An athlete dies in circumstances that cannot be explained, and reconstructing his life will be his girlfriend Hildi, commissioned by a publishing house to write a mémoire. Hildi thus begins to investigate, trying to shed light on the affair, on her beloved Bálint's colleagues and on the suffocating post-war atmosphere that surrounds them. Against the backdrop of a closed, controlled stadium, much like the Hungarian socialist regime of the time, a group of friends are united by a single, coveted goal: achieving supremacy, in sport and in their own lives, through challenge and self-knowledge. They soon discover that this aspiration will be anything but easy, almost as elusive as truth and death itself.
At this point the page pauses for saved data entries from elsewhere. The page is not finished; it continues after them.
- Protein lysine <=> Protein N6-methyl-L-lysine. Protein lysine + S-Adenosyl-L-methionine <=> Protein N6-methyl-L-lysine + S-Adenosyl-L-homocysteine (R03875, EC 2.1.1.354, 2.1.1.355, 2.1.1.356, 2.1.1.357, 2.1.1.360, 2.1.1.361, 2.1.1.364, 2.1.1.367). Catalysed by [histone H3]-lysine9 N-methyltransferase (ecotropic virus integration site 1 protein): MECOM (133247546); [histone H3]-lysine4 N-trimethyltransferase MLL1: KMT2A (133261808); [histone H3]-lysine4 N-trimethyltransferase MLL5: KMT2E (133246024); [histone H3]-lysine4 N-trimethyltransferase SETD1: SETD1B (133228812), SETD1A (133238513); [histone H3]-lysine36 N-dimethyltransferase NSD2: NSD2 (133249938); [histone H3]-lysine79 N-trimethyltransferase: DOT1L (133250934); [histone H3]-lysine27 N-trimethyltransferase EZH2: EZH2 (133246599); [histone H3]-lysine4 N-methyltransferase: SETD7 (133228581); [histone H3]-lysine9 N-trimethyltransferase PRDM2: PRDM2 (133227995); [histone H3]-lysine36 N-dimethyltransferase SETMAR: 133235193; [histone H3]-lysine4 N-trimethyltransferase MLL4: KMT2B (133230501); [histone H3]-lysine36 N-dimethyltransferase NSD1: NSD1 (133251071); [histone H3]-lysine27 N-trimethyltransferase EZH1: EZH1 (133232458); [histone H4]-lysine20 N-methyltransferase PRDM6: PRDM6 (133251009); [histone H3]-lysine9 N-methyltransferase: PRDM16 (133227900).
- Protein N6-methyl-L-lysine <=> Protein N6,N6-dimethyl-L-lysine. S-Adenosyl-L-methionine + Protein N6-methyl-L-lysine <=> S-Adenosyl-L-homocysteine + Protein N6,N6-dimethyl-L-lysine (R04866, EC 2.1.1.354, 2.1.1.355, 2.1.1.356, 2.1.1.357, 2.1.1.360). Catalysed by [histone H3]-lysine4 N-trimethyltransferase MLL1: KMT2A; [histone H3]-lysine4 N-trimethyltransferase MLL5: KMT2E; [histone H3]-lysine4 N-trimethyltransferase SETD1: SETD1B, SETD1A; [histone H3]-lysine36 N-dimethyltransferase NSD2: NSD2; [histone H3]-lysine79 N-trimethyltransferase: DOT1L; [histone H3]-lysine27 N-trimethyltransferase EZH2: EZH2; [histone H3]-lysine9 N-trimethyltransferase PRDM2: PRDM2; [histone H3]-lysine36 N-dimethyltransferase SETMAR: 133235193; [histone H3]-lysine4 N-trimethyltransferase MLL4: KMT2B; [histone H3]-lysine36 N-dimethyltransferase NSD1: NSD1; [histone H3]-lysine27 N-trimethyltransferase EZH1: EZH1.
- Protein N6,N6-dimethyl-L-lysine <=> Protein N6,N6,N6-trimethyl-L-lysine. S-Adenosyl-L-methionine + Protein N6,N6-dimethyl-L-lysine <=> S-Adenosyl-L-homocysteine + Protein N6,N6,N6-trimethyl-L-lysine (R04867, EC 2.1.1.354, 2.1.1.355, 2.1.1.356, 2.1.1.360). Catalysed by [histone H3]-lysine4 N-trimethyltransferase MLL1: KMT2A; [histone H3]-lysine4 N-trimethyltransferase MLL5: KMT2E; [histone H3]-lysine4 N-trimethyltransferase SETD1: SETD1B, SETD1A; [histone H3]-lysine36 N-dimethyltransferase NSD2: NSD2; [histone H3]-lysine79 N-trimethyltransferase: DOT1L; [histone H3]-lysine27 N-trimethyltransferase EZH2: EZH2; [histone H3]-lysine9 N-trimethyltransferase PRDM2: PRDM2; [histone H3]-lysine4 N-trimethyltransferase MLL4: KMT2B; [histone H3]-lysine36 N-dimethyltransferase NSD1: NSD1; [histone H3]-lysine27 N-trimethyltransferase EZH1: EZH1.
- Glutaminyl-tRNA <=> L-Glutamyl-tRNA(Gln). Glutaminyl-tRNA + L-Glutamate + Orthophosphate + ADP <=> L-Glutamyl-tRNA(Gln) + L-Glutamine + ATP + H2O (R03905, EC 6.3.5.7). Catalysed by aspartyl-tRNA(Asn)/glutamyl-tRNA(Gln) amidotransferase subunit B: GATB (133228518); aspartyl-tRNA(Asn)/glutamyl-tRNA(Gln) amidotransferase subunit C: GATC (133228943).
- Chondroitin <=> Dermatan (R04104, EC 5.1.3.19). Catalysed by chondroitin-glucuronate 5-epimerase: DSEL (133237479), DSE (133253809).
- 3-Hydroxyisovaleryl-CoA <=> 3-Methylcrotonyl-CoA. 3-Hydroxyisovaleryl-CoA <=> 3-Methylcrotonyl-CoA + H2O (R04137, EC 4.2.1.17). Catalysed by enoyl-CoA hydratase / 3-hydroxyacyl-CoA dehydrogenase / 3,2-trans-enoyl-CoA isomerase: EHHADH; enoyl-CoA hydratase / long-chain 3-hydroxyacyl-CoA dehydrogenase: HADHA.
- 2-Acyl-1-alkyl-sn-glycero-3-phosphate <=> 1-Alkyl-2-acylglycerol. 2-Acyl-1-alkyl-sn-glycero-3-phosphate + H2O <=> 1-Alkyl-2-acylglycerol + Orthophosphate (R04162, EC 3.1.3.4). Catalysed by phospholipid phosphatase: PLPP1, PLPP3, PLPP2.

Finished in 1961, La morte dell’atleta only came out in Hungary in 1966 after having been published in French by Editions du Seuil (1965) and shortly before it was published in German by Hanser Verlag in Munich (1966), which prompted the Hungarian censorship to allow it to be published in Hungary. Since then it has been translated into almost ten languages.
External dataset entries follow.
One subsystem of 12842 (SBRG/Pseudomonas_putida_GEMs), a genome-scale metabolic model of an organism or community that the file does not name: 7 reactions and 10 genes.
The model file names no subsystems; reactions are grouped by the subsystem or pathway that their identifiers have in BiGG, VMH, KEGG or MetaCyc.

1. acetaldehyde dehydrogenase acetylating, EC 1.2.1.10
   Acetaldehyde + Coenzyme A + Nicotinamide adenine dinucleotide <=> Acetyl-CoA + H+ + Nicotinamide adenine dinucleotide - reduced  (cytosol)
   Genes: pWW0_093 or 31800_00782

2. phosphotransacetylase, EC 2.3.1.8
   Acetyl-CoA + Phosphate <=> Acetyl phosphate + Coenzyme A  (cytosol)
   Genes: PP_0774

3. acetyl CoA synthetase, EC 6.2.1.1
   Acetate + ATP + Coenzyme A => Acetyl-CoA + AMP + Diphosphate  (cytosol)
   Genes: PP_4487 or PP_3071

4. D lactate dehydrogenase, EC 1.1.1.28
   D-Lactate + Nicotinamide adenine dinucleotide <=> H+ + Nicotinamide adenine dinucleotide - reduced + Pyruvate  (cytosol)
   Genes: PP_1649

5. (S)-Malate:(acceptor) oxidoreductase, EC 1.1.5.4
   Flavin adenine dinucleotide oxidized + L-Malate => Flavin adenine dinucleotide reduced + Oxaloacetate  (cytosol)
   Genes: PP_0751 or PP_1251

6. oxaloacetate decarboxylase, EC 4.1.1.3
   H+ + Oxaloacetate => CO2 + Pyruvate  (cytosol)
   Genes: PP_1024

7. Acetate-CoA ligase (AMP-forming), EC 6.2.1.17
   ATP + Coenzyme A + Propionate (n-C3:0) => AMP + Propanoyl-CoA + Diphosphate  (mitochondrion)
   Genes: 12633_04733

Subsystem: Pyruvate metabolism
5'-nucleotidase (UMP) | H2O + UMP => Phosphate + Uridine | cytosol | 3.1.3.5 | NKCLLO_02345 or NKCLLO_03372 or NKCLLO_04219 or NKCLLO_04220 | -
Uridine kinase  ATPUridine | ATP + Uridine => ADP + H+ + UMP | cytosol | 2.7.1.213, 2.7.1.48 | NKCLLO_01912 | -
UMP kinase | ATP + UMP <=> ADP + UDP | cytosol | 2.7.4.14, 2.7.4.22, 2.7.4.4 | NKCLLO_00353 or NKCLLO_02592 | -
Uridine kinase (GTP:Uridine) | GTP + Uridine => GDP + H+ + UMP | cytosol | 2.7.1.48 | NKCLLO_01912 | -
Cytidylate kinase (CMP) | ATP + CMP <=> ADP + CDP | cytosol | 2.7.4.14, 2.7.4.25 | NKCLLO_00353 | -
Nucleoside-diphosphate kinase (ATP:CDP) | ATP + CDP <=> ADP + CTP | cytosol | 2.7.4.6 | NKCLLO_01796 | -
Nucleoside-triphosphatase (CTP) | CTP + H2O => CDP + H+ + Phosphate | cytosol | 3.6.1.15, 3.6.1.5 | NKCLLO_01583 or NKCLLO_02531 | -
Pyruvate kinase(4) | CDP + H+ + Phosphoenolpyruvate => CTP + Pyruvate | cytosol | 2.7.1.40 | NKCLLO_03142 | -
Nucleoside triphosphate pyrophosphorylase (ctp) | CTP + H2O => CMP + H+ + Diphosphate | cytosol | 3.6.1.65, 3.6.1.8, 3.6.1.9 | NKCLLO_04381 | -
Ribonucleoside triphosphate reductase  CTP | CTP + Reduced thioredoxin => DCTP + H2O + Oxidized thioredoxin | cytosol | 1.17.4.2 | NKCLLO_01366 or NKCLLO_03201 | -
DCTP deaminase | DCTP + H2O + H+ => DUTP + Ammonium | cytosol | 3.5.4.13 | NKCLLO_02553 | -
DUTP diphosphatase | DUTP + H2O => DUMP + H+ + Diphosphate | cytosol | 3.6.1.-, 3.6.1.23, 3.6.1.9 | NKCLLO_00268 or NKCLLO_03011 | -
5'-nucleotidase (dUMP) | DUMP + H2O => Deoxyuridine + Phosphate | cytosol | 3.1.3.5, 3.1.3.89 | NKCLLO_02345 or NKCLLO_03372 or NKCLLO_04219 or NKCLLO_02606 | -
Deoxyuridine kinase (ATP:Deoxyuridine) | ATP + Deoxyuridine => ADP + DUMP + H+ | cytosol | 2.7.1.145, 2.7.1.21 | NKCLLO_02606 | -
Thymidylate synthase | DUMP + 5,10-Methylenetetrahydrofolate => 7,8-Dihydrofolate + DTMP | cytosol | 2.1.1.45 | NKCLLO_03427 | -
DTMP kinase | ATP + DTMP <=> ADP + DTDP | cytosol | 2.7.4.12, 2.7.4.13, 2.7.4.9 | - | -
Nucleoside-diphosphate kinase (ATP:dTDP) | ATP + DTDP <=> ADP + DTTP | cytosol | 2.7.4.6 | NKCLLO_01796 | -
Nucleoside triphosphate pyrophosphorylase (dttp) | DTTP + H2O => DTMP + H+ + Diphosphate | cytosol | 3.6.1.19, 3.6.1.9 | NKCLLO_00268 or NKCLLO_00282 or NKCLLO_04381 | -
5'-nucleotidase (dTMP) | DTMP + H2O => Phosphate + Thymidine | cytosol | 3.1.3.35, 3.1.3.5, 3.1.3.89 | NKCLLO_02345 or NKCLLO_03372 or NKCLLO_04219 | -
Thymidine kinase (ATP:thymidine) | ATP + Thymidine => ADP + DTMP + H+ | cytosol | 2.7.1.145, 2.7.1.21 | NKCLLO_02606 | -
Uridylate kinase (dUMP) | ATP + DUMP <=> ADP + DUDP | cytosol | 2.7.4.13, 2.7.4.4, 2.7.4.9 | NKCLLO_02592 | -
Nucleoside-diphosphate kinase (ATP:dUDP) | ATP + DUDP <=> ADP + DUTP | cytosol | 2.7.4.6 | NKCLLO_01796 | -
Nucleoside-diphosphate kinase (ATP:dCDP) | ATP + DCDP <=> ADP + DCTP | cytosol | 2.7.4.6 | NKCLLO_01796 | -
Nucleoside triphosphate pyrophosphorylase (dctp) | DCTP + H2O => DCMP + H+ + Diphosphate | cytosol | 3.6.1.12, 3.6.1.65, 3.6.1.9 | NKCLLO_00268 or NKCLLO_04381 | -
Cytidylate kinase (dCMP) | ATP + DCMP <=> ADP + DCDP | cytosol | 2.7.4.13, 2.7.4.14, 2.7.4.25 | NKCLLO_00353 | -
5'-nucleotidase (dCMP) | DCMP + H2O => Deoxycytidine + Phosphate | cytosol | 3.1.3.5, 3.1.3.89 | NKCLLO_03372 or NKCLLO_04219 | -
Deoxycytidine deaminase | Deoxycytidine + H2O + H+ => Deoxyuridine + Ammonium | cytosol | 3.5.4.5 | NKCLLO_02553 or NKCLLO_03522 | -
Ribonucleoside-diphosphate reductase (CDP) | CDP + Reduced thioredoxin => DCDP + H2O + Oxidized thioredoxin | cytosol | 1.17.4.1 | NKCLLO_01045 or NKCLLO_02202 or NKCLLO_02543 or NKCLLO_03295 or (NKCLLO_01513 and NKCLLO_02543) or (NKCLLO_01518 and NKCLLO_02543) or (NKCLLO_02543 and NKCLLO_02544) or (NKCLLO_01366 and NKCLLO_02543 and NKCLLO_02544) or (NKCLLO_02543 and NKCLLO_02544 and NKCLLO_03201) | -
Ribonucleoside-diphosphate reductase (CDP) (glutaredoxin) | CDP + Glutaredoxin (reduced) => DCDP + Glutaredoxin (oxidized) + H2O | cytosol | - | NKCLLO_02543 | -
Diguanylate cyclase | 2 GTP => 2 Diphosphate + Cyclic diguanosine monophosphate | cytosol | - | NKCLLO_00198 or NKCLLO_00411 or NKCLLO_00705 or NKCLLO_01740 or NKCLLO_01891 | -
GTP amine hydrolysis (spontaneous) | GTP + H2O + H+ => Ammonium + XTP | cytosol | - | spontaneous | -
Guanylate cyclase | GTP => 3',5'-Cyclic GMP + Diphosphate | cytosol | 4.6.1.1, 4.6.1.2 | NKCLLO_00828 or NKCLLO_04525 | -
3',5'-cyclic-nucleotide phosphodiesterase | 3',5'-Cyclic GMP + H2O => GMP + H+ | cytosol | 3.1.4.17, 3.1.4.35 | NKCLLO_00018 or NKCLLO_00703 or NKCLLO_03928 | -
Linear diguanylate phosphodiesterase | 5-Phosphoguanylyl(3->5)guanosine + H2O => 2 GMP + H+ | cytosol | - | - | -
Nucleoside-diphosphate kinase (ATP:GDP) | ATP + GDP <=> ADP + GTP | cytosol | 2.7.4.6 | NKCLLO_01796 | -
Nucleoside-diphosphate kinase (ATP:UDP) | ATP + UDP <=> ADP + UTP | cytosol | 2.7.4.6 | NKCLLO_01796 | -
Nucleoside triphosphate pyrophosphorylase (utp) | H2O + UTP => H+ + Diphosphate + UMP | cytosol | 3.6.1.8, 3.6.1.9 | NKCLLO_00282 or NKCLLO_04381 or NKCLLO_01583 | -
Ribonucleoside triphosphate reductase  UTP | Reduced thioredoxin + UTP => DUTP + H2O + Oxidized thioredoxin | cytosol | 1.17.4.2 | NKCLLO_01366 or NKCLLO_03201 | -
Nicotinate-nucleotide adenylyltransferase | ATP + H+ + Nicotinate D-ribonucleotide <=> Deamino-NAD+ + Diphosphate | cytosol | 2.7.7.1, 2.7.7.18 | NKCLLO_02728 | -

Miklós Mészöly (Szekszárd, 1921 - Budapest, 2001) is one of the most significant Hungarian writers of the second half of the 20th century.
After graduating in law in 1944, he was sent to the front the same year, falling prisoner in Serbia. He worked as a playwright, from 1958 he collaborated with the literary magazine Jelenkor, co-founded the Széchenyi Academy of Arts and Literature, and was among the spokesmen of the Demokratikus Charta. Translated into many languages, he is considered the master of some of the greatest exponents of contemporary Hungarian literature (Nádas, Esterházy, Krasznahorkai). Among his best known works - for reasons of political censorship not many have been published - Magasiskola (1957), Saulus (1968), Pontos történetek, útközben (1970), Film (1976), Megbocsátás (1984), Otthon és világ (1994).